= Dola Kabarry =

Kenyan benga musician

Kevin Omondi Migot (born c. 1977) better known for his stage name Dola Kabarry is a benga musician from Kenya. He leads the band Orchestra Super Haki Haki. His songs are mainly in Dholuo language.

His father Barrack Migot led the band Bondo Super Stars. When his father died in 1998, Kabarry took over the band, but left the band soon due to internal rivalry and formed Orchestra Super Haki Haki in 2000. During his early career, he had also played with Okatch Biggy, Awino Lawi and Ouma Jerry among others.

Some of his popular songs by 2003 were "Iwacho Awacha", "Adundo Mum", "Sella" and "Pamela Atoti" Other hits include "Dabed gi Pesa", "Isando Chunya", "Wololo", "Nyar josakwa" both in early 2007 and "Maoni ya Raia".

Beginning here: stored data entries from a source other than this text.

One subsystem of AGORA2 Enterobacter cloacae subsp cloacae 08XA1, a genome-scale metabolic model of Enterobacter cloacae subsp cloacae 08XA1, version 2.01: 5 reactions and 8 genes.

1. Dimethylallyltranstransferase, EC 2.5.1.1
   Dimethylallyl diphosphate + Isopentenyl diphosphate => Geranyl diphosphate + Diphosphate  (cytosol)
   Genes: (A965_RS0104115 or WP_006812126.1) and unknown gene and (WP_017383172.1 or A965_RS0107590) and unknown gene

2. Geranyltranstransferase, EC 2.5.1.10
   Geranyl diphosphate + Isopentenyl diphosphate => Farnesyl diphosphate + Diphosphate  (cytosol)
   Genes: (unknown gene and (A965_RS0104115 or WP_006812126.1) and unknown gene and (A965_RS0107590 or WP_017383172.1)) or (A965_RS0107590 or WP_017383172.1)

3. Farnesyltranstransferase, EC 2.5.1.29
   Farnesyl diphosphate + Isopentenyl diphosphate => 2-trans,6-trans,10-trans-geranylgeranyl diphosphate(3-) + Diphosphate  (cytosol)
   Genes: WP_006812126.1 or A965_RS0104115

4. Farnesyltranstransferase (Trans, Trans, Cis-Geranylgeranyl Diphosphate-Generating), EC 2.5.1.-
   Farnesyl diphosphate + Isopentenyl diphosphate => Diphosphate + trans,trans,cis-Geranylgeranyl diphosphate  (cytosol)
   Genes: A965_RS0112805

5. Squalene epoxidase (nad[c])
   H+ + NADH + O2 + squalene => (S)-2,3-epoxysqualene + H2O + NAD+  (cytosol)
   Genes: WP_017384606.1 or WP_017384598.1 or sodA

Genes: A965_RS0104115, WP_006812126.1, WP_017383172.1, A965_RS0107590, A965_RS0112805, WP_017384606.1, WP_017384598.1, sodA

Subsystem: Cholesterol metabolism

In 2003, Kabarry was voted "singer of the year" by the Music Composers Association; the award was shared with Suzzana Owiyo. He won the "Western benga" category at the 2006 Kisima Music Awards and was nominated in 2007. His collaboration song with hip hop group Deux Vultures, "Adhiambo C" was also nominated for Kisima Award. Kabarry held a three-month in tour the USA in 2008 and released a new album, Wololo.

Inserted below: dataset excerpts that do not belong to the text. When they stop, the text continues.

icosapentaenoate biosynthesis III (8-desaturase, mammals) in an organism or community that the file does not name
Subsystem of 378_genome (pavan-kumar-s/community_modelling), a genome-scale metabolic model of an organism or community that the file does not name. It holds 33 reactions and 1 gene.

1. Butanoate:CoA ligase (AMP-forming), EC 6.2.1.3
   ATP + CoA + Butyrate -> H+ + AMP + PPi + Butyryl-CoA  (cytosol)
   Genes: NODE_2_464024_465607

2. Palmitate:CoA ligase (AMP-forming), EC 6.2.1.3
   ATP + CoA + Palmitate -> H+ + AMP + PPi + Palmitoyl-CoA  (cytosol)
   Genes: NODE_2_464024_465607

3. FACOAL140(ISO), EC 6.2.1.3
   ATP + CoA + fa1 -> AMP + PPi + fa1coa  (cytosol)
   Genes: NODE_2_464024_465607

4. FACOAL150(anteiso), EC 6.2.1.3
   ATP + CoA + fa4 -> AMP + PPi + fa4coa  (cytosol)
   Genes: NODE_2_464024_465607

5. FACOAL150(ISO), EC 6.2.1.3
   ATP + CoA + fa3 -> AMP + PPi + fa3coa  (cytosol)
   Genes: NODE_2_464024_465607

6. FACOAL160(ISO), EC 6.2.1.3
   ATP + CoA + fa6 -> AMP + PPi + fa6coa  (cytosol)
   Genes: NODE_2_464024_465607

7. FACOAL170(anteiso), EC 6.2.1.3
   ATP + CoA + fa12 -> AMP + PPi + fa12coa  (cytosol)
   Genes: NODE_2_464024_465607

8. FACOAL170(ISO), EC 6.2.1.3
   ATP + CoA + fa11 -> AMP + PPi + fa11coa  (cytosol)
   Genes: NODE_2_464024_465607

9. acyl-coenzyme A ligase, EC 6.2.1.3
   ATP + CoA + Myristic acid -> H+ + AMP + PPi + Myristoyl-CoA  (cytosol)
   Genes: NODE_2_464024_465607

10. fatty-acid-CoA ligase (decanoate transport via vectoral Co-A coupling), EC 6.2.1.3
   ATP [cytosol] + CoA [cytosol] + H+ [extracellular space] + Decanoate [extracellular space] -> 2 H+ [cytosol] + AMP [cytosol] + PPi [cytosol] + Decanoyl-CoA [cytosol]
   Genes: NODE_2_464024_465607

11. fatty-acid-CoA ligase (dodecanoate transport via vectoral Co-A coupling), EC 6.2.1.3
   ATP [cytosol] + CoA [cytosol] + H+ [extracellular space] + ddca [extracellular space] -> 2 H+ [cytosol] + AMP [cytosol] + PPi [cytosol] + Lauroyl-CoA [cytosol]
   Genes: NODE_2_464024_465607

12. fatty-acid-CoA ligase (tetradecanoate transport via vectoral Co-A coupling), EC 6.2.1.3
   ATP [cytosol] + CoA [cytosol] + H+ [extracellular space] + Myristic acid [extracellular space] -> 2 H+ [cytosol] + AMP [cytosol] + PPi [cytosol] + Myristoyl-CoA [cytosol]
   Genes: NODE_2_464024_465607

13. fatty-acid-CoA ligase (tetradecenoate transport via vectoral Co-A coupling), EC 6.2.1.3
   ATP [cytosol] + CoA [cytosol] + H+ [extracellular space] + tetradecenoate [extracellular space] -> H+ [cytosol] + AMP [cytosol] + PPi [cytosol] + Tetradecenoyl-CoA [cytosol]
   Genes: NODE_2_464024_465607

14. fatty-acid-CoA ligase (hexadecanoate transport via vectoral Co-A coupling), EC 6.2.1.3
   ATP [cytosol] + CoA [cytosol] + H+ [extracellular space] + Palmitate [extracellular space] -> 2 H+ [cytosol] + AMP [cytosol] + PPi [cytosol] + Palmitoyl-CoA [cytosol]
   Genes: NODE_2_464024_465607

15. fatty-acid-CoA ligase (hexadecenoate transport via vectoral Co-A coupling), EC 6.2.1.3
   ATP [cytosol] + CoA [cytosol] + H+ [extracellular space] + hexadecenoate [extracellular space] -> H+ [cytosol] + AMP [cytosol] + PPi [cytosol] + Hexadecenoyl-CoA [cytosol]
   Genes: NODE_2_464024_465607

16. fatty-acid-CoA ligase (octadecanoate transport via vectoral Co-A coupling), EC 6.2.1.3
   ATP [cytosol] + CoA [cytosol] + H+ [extracellular space] + ocdca [extracellular space] -> 2 H+ [cytosol] + AMP [cytosol] + PPi [cytosol] + strcoa [cytosol]
   Genes: NODE_2_464024_465607

17. fatty-acid-CoA ligase (octadecenoate transport via vectoral Co-A coupling), EC 6.2.1.3
   ATP [cytosol] + CoA [cytosol] + H+ [extracellular space] + octadecenoate [extracellular space] -> H+ [cytosol] + AMP [cytosol] + PPi [cytosol] + Octadecenoyl-CoA [cytosol]
   Genes: NODE_2_464024_465607

18. fatty-acid-CoA ligase (hexanoate transport via vectoral Co-A coupling), EC 6.2.1.3
   ATP [cytosol] + CoA [cytosol] + H+ [extracellular space] + Hexanoate [extracellular space] -> 2 H+ [cytosol] + AMP [cytosol] + PPi [cytosol] + Hexanoyl-CoA [cytosol]
   Genes: NODE_2_464024_465607

19. fatty-acid-CoA ligase (octanoate transport via vectoral Co-A coupling), EC 6.2.1.3
   ATP [cytosol] + CoA [cytosol] + H+ [extracellular space] + octanoate [extracellular space] -> 2 H+ [cytosol] + AMP [cytosol] + PPi [cytosol] + Octanoyl-CoA [cytosol]
   Genes: NODE_2_464024_465607

20. octanoyl-CoA ligase, EC 6.2.1.3
   ATP + CoA + octanoate -> H+ + AMP + PPi + Octanoyl-CoA  (cytosol)
   Genes: NODE_2_464024_465607

21. fatty-acid--CoA ligase (octadecynoate), EC 6.2.1.3
   ATP + CoA + octadecynoate -> AMP + PPi + Octadecynoyl-CoA  (cytosol)
   Genes: NODE_2_464024_465607

22. acyl-coenzyme A ligase, EC 6.2.1.3
   ATP + CoA + ocdca -> H+ + AMP + PPi + strcoa  (cytosol)
   Genes: NODE_2_464024_465607

23. acyl-coenzyme A ligase, EC 6.2.1.3
   ATP + CoA + ddca -> H+ + AMP + PPi + Lauroyl-CoA  (cytosol)
   Genes: NODE_2_464024_465607

24. fatty-acid--CoA ligase (decanoate), peroxisomal, EC 6.2.1.3
   ATP + CoA + Decanoate -> H+ + AMP + PPi + Decanoyl-CoA  (cytosol)
   Genes: NODE_2_464024_465607

25. fatty-acid--CoA ligase (Iso-C16:1), EC 6.2.1.3
   ATP + CoA + Fatty acid (Iso-C16:1) <-> H+ + AMP + PPi + Iso-C16:1 CoA  (cytosol)
   Genes: NODE_2_464024_465607

26. fatty-acid--CoA ligase (anteiso-C17:1), EC 6.2.1.3
   ATP + CoA + Fatty acid (Anteiso-C17:1) <-> H+ + AMP + PPi + Anteiso-C17:1 CoA  (cytosol)
   Genes: NODE_2_464024_465607

27. fatty-acid--CoA ligase (Iso-C17:1), EC 6.2.1.3
   ATP + CoA + Fatty acid (Iso-C17:1) <-> H+ + AMP + PPi + Iso-C17:1 CoA  (cytosol)
   Genes: NODE_2_464024_465607

28. fatty-acid--CoA ligase (Iso-C14:0), EC 6.2.1.3
   ATP + CoA + fa1 -> AMP + PPi + Iso-C14:0 CoA  (cytosol)
   Genes: NODE_2_464024_465607

29. fatty-acid--CoA ligase (anteiso-C15:0), EC 6.2.1.3
   ATP + CoA + fa4 -> AMP + PPi + Anteiso-C15:0 CoA  (cytosol)
   Genes: NODE_2_464024_465607

30. fatty-acid--CoA ligase (Iso-C15:0), EC 6.2.1.3
   ATP + CoA + fa3 -> AMP + PPi + Iso-C15:0 CoA  (cytosol)
   Genes: NODE_2_464024_465607

31. fatty-acid--CoA ligase (Iso-C16:0), EC 6.2.1.3
   ATP + CoA + fa6 -> AMP + PPi + Iso-C16:0 CoA  (cytosol)
   Genes: NODE_2_464024_465607

32. fatty-acid--CoA ligase (Iso-C17:0), EC 6.2.1.3
   ATP + CoA + fa11 -> AMP + PPi + Iso-C17:0 CoA  (cytosol)
   Genes: NODE_2_464024_465607

33. acyl coa transferase (c18:1(c9)), EC 6.2.1.3
   ATP + CoA + Oleate -> H+ + AMP + PPi + cis-octadec-9-enoyl-coa  (cytosol)
   Genes: NODE_2_464024_465607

His song "Change the World" is dedicated to US presidential candidate Barack Obama. Kabarry was born in Uhembo village in Alego, Siaya District and thus comes from the same area as Obama's father, Barack Obama, Sr.

He has two wives (Angelina and Jane), three daughters and one son (as of 2008). Dola later married his third wife Consolata and they have two children.